• _Stored entries_
--- START ---
Pyruvate metabolism in Roseobacter denitrificans OCh 114
Subsystem of KBase model GCF_000014045.1, a genome-scale metabolic model of Roseobacter denitrificans OCh 114. It holds 10 reactions and 13 genes.
The model file names no subsystems; reactions are grouped by the subsystem or pathway that their identifiers have in BiGG, VMH, KEGG or MetaCyc.

reaction | equation | compartment | EC | gene rule | PMID
phosphate:oxaloacetate carboxy-lyase (adding phosphate;phosphoenolpyruvate-forming) | Phosphate + Oxaloacetate + H+ <=> H2O + CO2 + Phosphoenolpyruvate | cytosol | 4.1.1.31 | RD1_RS19440 | -
ATP:pyruvate,phosphate phosphotransferase | ATP + Phosphate + Pyruvate <=> PPi + AMP + Phosphoenolpyruvate + 2 H+ | cytosol | 2.7.9.1 | RD1_RS09005 | -
(S)-lactaldehyde:NAD+ oxidoreductase | H2O + NAD + L-Lactaldehyde <=> NADH + 2 H+ + L-Lactate | cytosol | 1.2.1.-, 1.2.1.21, 1.2.1.22 | RD1_RS14170 | -
(S)-Lactate:ferricytochrome-c 2-oxidoreductase | 2 Cytochrome c3+ + L-Lactate <=> Pyruvate + 2 H+ + 2 Cytochrome c2+ | cytosol | 1.1.2.3 | RD1_RS15490 and RD1_RS17465 and RD1_RS17840 | -
(R)-Lactate:ferricytochrome-c 2-oxidoreductase | 2 Cytochrome c3+ + D-Lactate <=> Pyruvate + 2 H+ + 2 Cytochrome c2+ | cytosol | 1.1.2.4 | RD1_RS00335 | -
(R)-Lactate:NAD+ oxidoreductase | NAD + D-Lactate <=> NADH + Pyruvate + H+ | cytosol | 1.1.1.28 | RD1_RS00335 | -
(R)-S-Lactoylglutathione hydrolase | H2O + (R)-S-Lactoylglutathione => GSH + H+ + D-Lactate | cytosol | 3.1.2.6 | RD1_RS16285 | -
(R)-S-Lactoylglutathione methylglyoxal-lyase (isomerizing) | (R)-S-Lactoylglutathione <=> GSH + 2-Oxopropanal | cytosol | 4.4.1.5 | RD1_RS10125 and RD1_RS08660 | -
acetyl-CoA:glyoxylate C-acetyltransferase (thioester-hydrolysing, carboxymethyl-forming) | H2O + Acetyl-CoA + Glyoxalate => CoA + H+ + L-Malate | cytosol | 2.3.3.9, 4.1.3.2 | RD1_RS15270 | -
(S)-Malate:NADP+ oxidoreductase(oxaloacetate-decarboxylating) | NADP + L-Malate => NADPH + CO2 + Pyruvate | cytosol | 1.1.1.40 | RD1_RS01965 and RD1_RS03795 | -

Genes: RD1_RS00335, RD1_RS19440, RD1_RS15490, RD1_RS17465, RD1_RS17840, RD1_RS14170, RD1_RS09005, RD1_RS01965, RD1_RS03795, RD1_RS16285, RD1_RS15270, RD1_RS10125, RD1_RS08660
--- END ---
Beginning at the first line of the data above, retype each line until you reach the line containing "(thioester-hydrolysing, carboxymethyl-forming) |", and include that one too. Add nothing else.

Pyruvate metabolism in Roseobacter denitrificans OCh 114
Subsystem of KBase model GCF_000014045.1, a genome-scale metabolic model of Roseobacter denitrificans OCh 114. It holds 10 reactions and 13 genes.
The model file names no subsystems; reactions are grouped by the subsystem or pathway that their identifiers have in BiGG, VMH, KEGG or MetaCyc.

reaction | equation | compartment | EC | gene rule | PMID
phosphate:oxaloacetate carboxy-lyase (adding phosphate;phosphoenolpyruvate-forming) | Phosphate + Oxaloacetate + H+ <=> H2O + CO2 + Phosphoenolpyruvate | cytosol | 4.1.1.31 | RD1_RS19440 | -
ATP:pyruvate,phosphate phosphotransferase | ATP + Phosphate + Pyruvate <=> PPi + AMP + Phosphoenolpyruvate + 2 H+ | cytosol | 2.7.9.1 | RD1_RS09005 | -
(S)-lactaldehyde:NAD+ oxidoreductase | H2O + NAD + L-Lactaldehyde <=> NADH + 2 H+ + L-Lactate | cytosol | 1.2.1.-, 1.2.1.21, 1.2.1.22 | RD1_RS14170 | -
(S)-Lactate:ferricytochrome-c 2-oxidoreductase | 2 Cytochrome c3+ + L-Lactate <=> Pyruvate + 2 H+ + 2 Cytochrome c2+ | cytosol | 1.1.2.3 | RD1_RS15490 and RD1_RS17465 and RD1_RS17840 | -
(R)-Lactate:ferricytochrome-c 2-oxidoreductase | 2 Cytochrome c3+ + D-Lactate <=> Pyruvate + 2 H+ + 2 Cytochrome c2+ | cytosol | 1.1.2.4 | RD1_RS00335 | -
(R)-Lactate:NAD+ oxidoreductase | NAD + D-Lactate <=> NADH + Pyruvate + H+ | cytosol | 1.1.1.28 | RD1_RS00335 | -
(R)-S-Lactoylglutathione hydrolase | H2O + (R)-S-Lactoylglutathione => GSH + H+ + D-Lactate | cytosol | 3.1.2.6 | RD1_RS16285 | -
(R)-S-Lactoylglutathione methylglyoxal-lyase (isomerizing) | (R)-S-Lactoylglutathione <=> GSH + 2-Oxopropanal | cytosol | 4.4.1.5 | RD1_RS10125 and RD1_RS08660 | -
acetyl-CoA:glyoxylate C-acetyltransferase (thioester-hydrolysing, carboxymethyl-forming) | H2O + Acetyl-CoA + Glyoxalate => CoA + H+ + L-Malate | cytosol | 2.3.3.9, 4.1.3.2 | RD1_RS15270 | -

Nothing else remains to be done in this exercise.